KEY POINTS:
The international purchasing power of New Zealand's export dollar has strengthened further, to the most favourable level in 34 years, though economists warn it may be near its peak.
The terms of trade reflect changes in the relative prices of the kinds of thing the country exports compared with the kinds of things it imports.
Rising terms of trade represent an increase in national income.
They rose 2.9 per cent in the December quarter as a 5.4 per cent rise in export prices outstripped a 2.5 per cent rise in import prices.
Dairy prices climbed 12.8 per cent to be 40.5 per cent up on a year earlier.
"We think there is a bit more to come," said Westpac economist Sharon Zollner.
Although spot prices for dairy products, as reflected in ANZ's commodity price index, have been falling since November, Statistics New Zealand's overseas trade indices reflect the contract prices Fonterra receives which follow spot prices with a lag.
Meat prices rose 2.5 per cent, but are still slightly lower than they were a year ago.
"We expect global meat prices to take a leg up over the next couple of years," Zollner said.
That view is based on rising incomes in Asia and increasing competition from the bio-ethanol industry pushing up feed costs for grain-based producers.
"The terms of trade are likely to weaken over 2008 but will stay at historically healthy levels for a long time thanks to [export] commodity prices," she said.
Aluminium prices fell 12.7 per last year, giving up nearly half of the previous year's gain.
On the import side oil prices (up 6 per cent in the quarter and 20 per cent over the year) was the main upward contributor. Prices for consumer goods rose 1 per cent in quarter, following four quarterly falls in a row, but prices for capital goods continued to fall, by 0.5 per cent in the latest quarter.
As with prices the dairy sector was the star performer on the volumes side as well.
Dairy exports rose 27.4 per cent in volume terms, to a new high, after falling by 13.9 per cent in the September quarter.
Oil exports also surged reflecting production from the Tui field, but forestry exports were down and meat exports flat.
Imports of capital goods jumped by nearly a third during the quarter, to a new high, but they were boosted by three aircraft and an oil rig.
"But even excluding them, imports of capital goods were still strong, so someone's investing, and imports of consumer goods rose 3.7 per cent on top of a 6.6 per increase in the September quarter," Zollner said.
ANZ National Bank economist Khoon Goh said another modest increase in the terms of trade was likely in the March quarter.

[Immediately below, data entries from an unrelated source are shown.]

Pathway: ABC transporters - Staphylococcus aureus MS4
KEGG pathway sams02010
Organism: Staphylococcus aureus MS4 (Prokaryotes > Bacteria > Bacilli > Staphylococcus)
Class: Environmental Information Processing > Membrane transport

[Interactions and regulation (reference wiring, genes placed by orthology)]
Orthophosphate is linked to the complex of NI36_06840 [pstB] + NI36_06845 [pstA] + NI36_06850 [pstC] + NI36_06855 [pstS] (relation type not given).
Orthophosphoric monoester is linked to the complex of NI36_00645 [phnC] + NI36_00635 [phnE]/NI36_00640 [phnE] + NI36_00650 [phnD] (relation type not given).
Teichoic acid is linked to the complex of NI36_03190 [tagH] + NI36_03195 [tagG] (relation type not given).
Hemine is linked to the complex of NI36_11665 [hrtA] + NI36_11670 [hrtB] (relation type not given).
Spermidine/Putrescine is linked to the complex of NI36_05280 [potA] + NI36_05285 [potB] + NI36_05290 [potC] + NI36_05295 [potD] (relation type not given).
Molybdate is linked to the complex of NI36_11230 [modC] + NI36_11235 [modB] + NI36_11240 [modA] (relation type not given).
L-Cystine is linked to the complex of NI36_11950 [tcyC] + NI36_11955 [tcyB] + NI36_11960 [tcyA] (relation type not given).
Bacitracin is linked to the complex of NI36_13605 [bceA] + NI36_13610 [bceB] (relation type not given).
L-Arginine/L-Lysine/L-Histidine is linked to glnQ (relation type not given).
Maltose/Maltodextrin is linked to NI36_00945 [msmX] (relation type not given).
Betaine/Choline/L-Proline is linked to the complex of NI36_03640 [opuA]/NI36_12175 [opuA] + NI36_12160 [opuBD]/NI36_12170 [opuBD] + NI36_03645 [opuC]/NI36_12165 [opuC] (relation type not given).
Galactose oligosaccharide/Cyclomaltodextrin/Maltodextrin is linked to the complex of NI36_00945 [msmX] + NI36_00960 [ganQ] + NI36_00955 [ganP] + NI36_00950 [cycB] (relation type not given).
Bacitracin is linked to the complex of NI36_13185 [braD] + NI36_13180 [braE] (relation type not given).
Colistin sulfate/Polymyxin B is linked to the complex of NI36_03315 [vraF] + NI36_03320 [vraG] (relation type not given).
Melibiose/Raffinose/Isomaltotriose is linked to NI36_00945 [msmX] (relation type not given).
Mannitol/D-Sorbitol is linked to NI36_00945 [msmX] (relation type not given).
D-Methionine is linked to the complex of NI36_02160 [metN]/NI36_04140 [metN] + NI36_02165 [metI]/NI36_04145 [metI] + NI36_02170 [metQ]/NI36_04150 [metQ] (relation type not given).
Sucrose/Maltose/alpha,alpha-Trehalose is linked to NI36_00945 [msmX] (relation type not given).
Oligopeptide is linked to the complex of NI36_04690 [oppF] + NI36_04685 [oppD] + NI36_04680 [oppC] + NI36_04675 [oppB] + NI36_04695 [oppA] (relation type not given).
Nickel(2+) is linked to the complex of NI36_12245 [nikE] + NI36_12250 [nikD] + NI36_12255 [nikC] + NI36_12260 [nikB] + NI36_12265 [nikA] (relation type not given).
Cellobiose is linked to NI36_00945 [msmX] (relation type not given).
alpha-1,5-L-Arabinobiose/alpha-1,5-L-Arabinotriose/alpha-1,5-L-Arabinotetraose is linked to NI36_00945 [msmX] (relation type not given).
Chitobiose is linked to NI36_00945 [msmX] (relation type not given).
Fe(III)dicitrate is linked to the complex of NI36_10745 [fecB] + NI36_10740 [fecC] + fecD (relation type not given).
Manganese is linked to the complex of NI36_03170 [mntA] + NI36_03165 [mntB] + NI36_03160 [mntC] (relation type not given).
D-Glucose/D-Mannose is linked to NI36_00945 [msmX] (relation type not given).
Zinc cation is linked to the complex of NI36_08390 [znuC] + NI36_08385 [znuB] + NI36_11915 [znuA] (relation type not given).
Biotin is linked to NI36_11255 [bioY] (relation type not given).
Biotin is linked to the complex of NI36_05155 [ecfT]/NI36_10935 [ecfT]/NI36_13520 [ecfT] + cbiO + NI36_11255 [bioY] + NI36_10940 [ecfA2] (relation type not given).

[Genes]
NI36_11240: molybdenum ABC transporter substrate-binding protein [K02020]
NI36_11235: molybdenum ABC transporter permease [K02018]
NI36_11230: molybdenum ABC transporter ATP-binding protein [K02017; EC 7.3.2.5]
NI36_05295: spermidine/putrescine ABC transporter substrate-binding protein [K11069]
NI36_05290: spermidine/purescine ABC transporter permease [K11070]
NI36_05285: spermidine/putrescine ABC transporter permease [K11071]
NI36_05280: spermidine/putrescine ABC transporter ATP-binding protein [K11072; EC 7.6.2.11]
NI36_03645: glycine/betaine ABC transporter permease [K05845]
NI36_12165: glycine/betaine ABC transporter substrate-binding protein [K05845]
NI36_12160: amino acid ABC transporter permease [K05846]
NI36_12170: choline ABC transporter permease [K05846]
NI36_03640: glycine/betaine ABC transporter ATP-binding protein [K05847; EC 7.6.2.9]
NI36_12175: glycine/betaine ABC transporter ATP-binding protein [K05847; EC 7.6.2.9]
NI36_00945: sugar ABC transporter ATP-binding protein [K10112; EC 7.5.2.-]
NI36_00950: maltose ABC transporter substrate-binding protein [K15770]
NI36_00955: sugar ABC transporter permease [K15771]
NI36_00960: arabinogalactan ABC transporter permease [K15772]
NI36_01250: D-ribose pyranase [K06726; EC 5.4.99.62]
NI36_06855: thioredoxine reductase [K02040]
NI36_06850: phosphate ABC transporter permease [K02037]
NI36_06845: phosphate ABC transporter permease [K02038]
NI36_06840: phosphate ABC transporter ATP-binding protein [K02036; EC 7.3.2.1]
NI36_00650: phosphonate ABC transporter substrate-binding protein [K02044]
NI36_00635: phosphate ABC transporter permease [K02042]
NI36_00640: phosphate ABC transporter permease [K02042]
NI36_00645: phosphonate ABC transporter ATP-binding protein [K02041; EC 7.3.2.2]
NI36_11960: amino acid ABC transporter substrate-binding protein [K02424]
NI36_11955: amino acid ABC transporter permease [K10009]
NI36_11950: amino acid ABC transporter ATP-binding protein [K10010; EC 7.4.2.1]
glnQ (NI36_09915): glutamine ABC transporter ATP-binding protein [K23060; EC 7.4.2.1]
NI36_02170: methionine ABC transporter substrate-binding protein [K02073]
NI36_04150: methionine ABC transporter substrate-binding protein [K02073]
NI36_02165: methionine ABC transporter permease [K02072]
NI36_04145: methionine ABC transporter permease [K02072]
NI36_02160: methionine ABC transporter ATP-binding protein [K02071]
NI36_04140: methionine ABC transporter ATP-binding protein [K02071]
NI36_04695: peptide ABC transporter substrate-binding protein [K15580]
NI36_04675: peptide ABC transporter permease [K15581]
NI36_04680: peptide ABC transporter permease [K15582]
NI36_04685: peptide ABC transporter ATP-binding protein [K15583]
NI36_04690: peptide ABC transporter ATP-binding protein [K10823]
NI36_12265: nickel ABC transporter substrate-binding protein [K15584]
NI36_12260: nickel transporter permease NikB [K15585]
NI36_12255: peptide ABC transporter permease [K15586]
NI36_12250: peptide ABC transporter ATP-binding protein [K15587; EC 7.2.2.11]
NI36_12245: peptide ABC transporter ATP-binding protein [K10824; EC 7.2.2.11]
NI36_10745: iron citrate ABC transporter substrate-binding protein [K23181]
fecD (NI36_10735): iron-dicitrate transporter subunit FecD [K23182]
NI36_10740: siderophore ABC transporter permease [K23183]
NI36_03160: manganese ABC transporter substrate-binding protein [K19975]
NI36_03165: manganese ABC transporter permease [K19976]
NI36_03170: phosphonate ABC transporter ATP-binding protein [K19973; EC 7.2.2.5]
NI36_11915: zinc ABC transporter substrate-binding protein [K09815]
NI36_08385: metal ABC transporter permease [K09816]
NI36_08390: zinc ABC transporter ATP-binding protein [K09817; EC 7.2.2.20]
NI36_11255: biotin biosynthesis protein BioY [K03523]
NI36_05155: cobalt ABC transporter permease [K16785]
NI36_10935: transporter [K16785]
NI36_13520: cobalt ABC transporter permease [K16785]
cbiO (NI36_10945): cobalt transporter ATP-binding subunit [K16786; EC 7.-.-.-]
NI36_10940: ATP-binding protein [K16787; EC 7.-.-.-]
NI36_03195: teichoic acid ABC transporter permease [K09692]
NI36_03190: teichoic acids export protein ATP-binding subunit [K09693; EC 7.5.2.4]
NI36_11670: hemin ABC transporter permease [K09813]
NI36_11665: hemin ABC transporter ATP-binding protein [K09814; EC 7.6.2.-]
NI36_13610: bacitracin ABC transporter permease [K11632]
NI36_13605: bacitracin ABC transporter ATP-binding protein [K11631]
NI36_12625: peptide ABC transporter permease [K16916]
NI36_12620: peptide ABC transporter ATP-binding protein [K16917]
NI36_13180: peptide ABC transporter permease [K19084]
NI36_13185: bacteriocin ABC transporter ATP-binding protein [K19083]
NI36_03320: bacitracin ABC transporter permease [K19080]
NI36_03315: bacitracin ABC transporter ATP-binding protein [K19079]
NI36_12065: multidrug ABC transporter permease [K14698; EC 7.-.-.-]
NI36_12060: multidrug ABC transporter ATP-binding protein [K14699; EC 7.-.-.-]
NI36_03220: antibiotic ABC transporter ATP-binding protein [K18104; EC 7.6.2.2]
NI36_03445: cysteine ABC transporter ATP-binding protein [K16012]
NI36_03440: cysteine ABC transporter ATP-binding protein [K16013]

But because of the lagged effect of past commodity price increases, the peak was near.
STRONG GROWTH
* The terms of trade _ what we can get for a standard basket of New Zealand's exports _ are the best they have been since 1974.
* They strengthened further in the December quarter as export prices (especially dairy) rose faster than import prices (especially oil).
* Export volumes were also strong, rising 10.7 per cent in the quarter, twice as fast as imports.